Nuclear Weapons 205 - Former Secretary of State Willam Perry Publishes Memoir Warning Of Nuclear Threats
Defense between February of 1994 and January of 1997 in the Bill Clinton administration. Perry was a mathematician, engineer and businessman before he became Secretary of Defense. Currently he is a professor emeritus at Stanford University and a senior fellow at the Stanford University's Hoover Institute. He is also the director of the Preventive Defense Institute. Perry has received a number of international award and is currently on the boards of several high-tech companies.
Perry is an expert in U.S. foreign policy, national security and arms control. In 2013, he created the William J. Perry Project which is a non-profit organization dedicated to educating the public on the current dangers of nuclear weapons.
Perry has just publish a memoir titled "My Journey at the Nuclear Brink." One of the points that he makes in the book is that the danger of a global nuclear catastrophe is greater now than it was at the height of the Cold War with Soviet Union. It was his job as Secretary of State to prevent the use of nuclear weapons. He says that our actions today are just not adequate in light of the growing danger of a nuclear war that could end our civilization.
His personal journey has certainly equipped him to render an informed opinion on the dangers of nuclear weapons. As a young man, he participated in the occupation of Japan following World War II. He saw firsthand the devastation wrought by the only use of nuclear weapons in warfare. During the Cuban Missile Crisis, he served as a CIA analyst. The U.S. and the Soviet Union came very close to all out nuclear war during the Crisis. He was Jimmy Carter's Undersecretary of Defense and, later, as a private citizen, he worked on nuclear arms control initiatives. One of his tasks as Secretary of Defense under Clinton was to lead the Nunn-Lugar program. This project dealt with the thousands of nuclear weapons left behind in satellite countries when the Soviet Union disintegrated. After he left the post of Secretary of Defense, he joined other former U.S. officials to raise awareness of the threat of nuclear weapons and he worked on international initiatives for nuclear disarmament.
Perry's memoir discusses four different nuclear threats to the world. Nuclear terrorism, accidental nuclear war, nuclear war caused by miscalculation and a regional nuclear war.

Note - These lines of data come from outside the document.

93. ethyl octanoate transport, mitochondrial
   ethyl octanoate (s_4214) <=> ethyl octanoate (s_4222)  (cytoplasm)
   Note: added for FA ester pathways (PR #190)

94. ethyl butanoate transport, mitochondrial
   ethyl butanoate (s_4216) <=> ethyl butanoate (s_4223)  (cytoplasm)
   Note: added for FA ester pathways (PR #190)

95. hexyl acetate transport, mitochondrial
   hexyl acetate (s_4218) => hexyl acetate (s_4224)  (cytoplasm)
   Note: added for FA ester pathways (PR #190)

96. ethyl decanoate transport, mitochondrial
   ethyl decanoate (s_4220) => ethyl decanoate (s_4225)  (cytoplasm)
   Note: added for FA ester pathways (PR #190)

97. ethyl acetate transport, mitochondrial
   ethyl acetate (s_4231) => ethyl acetate (s_0685)  (cytoplasm)
   Note: added for FA ester pathways (PR #190)

98. 1-propyl alcohol transport, mitochondrial
   propanol (s_4235) <=> propanol (s_4233)  (cytoplasm)
   Note: added for FA ester pathways (PR #190)

99. methionol transport, mitochondrial
   methionol (s_4241) <=> methionol (s_4239)  (cytoplasm)
   Note: added for FA ester pathways (PR #190)

100. tyrosol transport, mitochondrial
   tyrosol (s_4247) <=> tyrosol (s_4245)  (cytoplasm)
   Note: added for FA ester pathways (PR #190)

101. ethyl propionate transport, mitochondrial
   ethyl propionate (s_4253) <=> ethyl propionate (s_4261)  (cytoplasm)
   Note: added for FA ester pathways (PR #190)

102. polyphosphate transport, c-m
   H+ (s_0794) + polyphosphate (s_4018) <=> H+ (s_0799) + polyphosphate (s_4291)  (cytoplasm)
   Note: Volatile esters and polyphosphate curation (PR #337)

103. 2-oxoadipate and 2-oxoglutarate transport
   2-oxoadipic acid (s_0177) + 2-oxoglutarate (s_0180) <=> 2-oxoadipic acid (s_0176) + 2-oxoglutarate (s_0182)  (cytoplasm)
   Genes: ODC2 [YOR222W] or ODC1 [YPL134C]

104. AKG transporter, mitochonrial
   2-oxoglutarate (s_0180) + citrate (s_0524) <=> 2-oxoglutarate (s_0182) + citrate (s_0522)  (cytoplasm)
   Genes: YHM2 [YMR241W]

105. oxoglutarate/malate exchange
   (S)-malate (s_0066) + 2-oxoglutarate (s_0182) => (S)-malate (s_0068) + 2-oxoglutarate (s_0180)  (cytoplasm)
   Genes: ODC2 [YOR222W] or ODC1 [YPL134C]

106. citrate transport
   citrate (s_0522) + phosphoenolpyruvate (s_1361) <=> citrate (s_0524) + phosphoenolpyruvate (s_1360)  (cytoplasm)
   Genes: CTP1 [YBR291C]

Genes: ODC2, ODC1, PET9, AAC3, AAC1, YHM2, CTP1, LEU5, GGC1, MRS3, MRS4, AGC1, DIC1, ORT1, OAC1, PIC2, MIR1, SFC1, AQR1, JEN1, GNP1, YMC1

As part of his discussion of nuclear terrorism, Perry presents an all too possible scenario in which a terrorist group constructs a small nuclear bomb, smuggles it into Washington, D.C. and detonates it causing eighty thousand deaths and decapitating the U.S. federal government.
In his discussion of an accidental way, Perry talks about several times when the U.S. or the Soviet Union almost started World War III by mistake. There was one such incident during the Cuban Missile Crisis when a Soviet ship violated the embargo against Cuba because of a navigational error. Another such incident occurred when the Soviet Union almost launched an all out nuclear war against the U.S. because it mistook a Norwegian test rocket for a U.S. nuclear missile. There were other such incidents on both sides.
Perry's third possibility is that miscalculation could start an all out nuclear war. After the Cold War, Perry supported a gradual inclusion of eastern European nations into NATO. Other people in the Clinton administration lobbied for a rapid inclusion of countries that had once been part of the Soviet Union. Those pushing for rapid inclusion won and NATO expanded into eastern Europe. The rapid approach of NATO to the very border of Russia triggered Russian paranoia which resulted in their current aggressive stance on the use of nuclear weapons and the deteriorating relationship between the U.S. and Russia.
The fourth nuclear danger that worries Perry is a regional nuclear war. The most probable such war would be an exchange of nuclear warheads between Pakistan and India. These countries have already engaged in several wars since they were formed in 1949. Both countries are expanding their nuclear forces and Pakistan recently announced that it would be deploying tactical nuclear weapons to the Indian border. If India suffers another serious terrorist incident and attacks Pakistan with conventional forces, Pakistan might use tactical nukes against Indian ground forces. This could easily escalate into an exchange of strategic missiles which could bring about a nuclear winter that would end human civilization.
The possibilities of accidental nuclear war or nuclear war resulting from miscalculation have been with us since the Cold War. A nuclear terrorist strike or a regional nuclear war are relatively new threats. Perry claims that the four threats together pose a more serious threat to humanity than that of the Cold War. Perry believes that it is possible to eliminate or reduce these nuclear threat but that it will take hard work and global cooperation to accomplish this goal.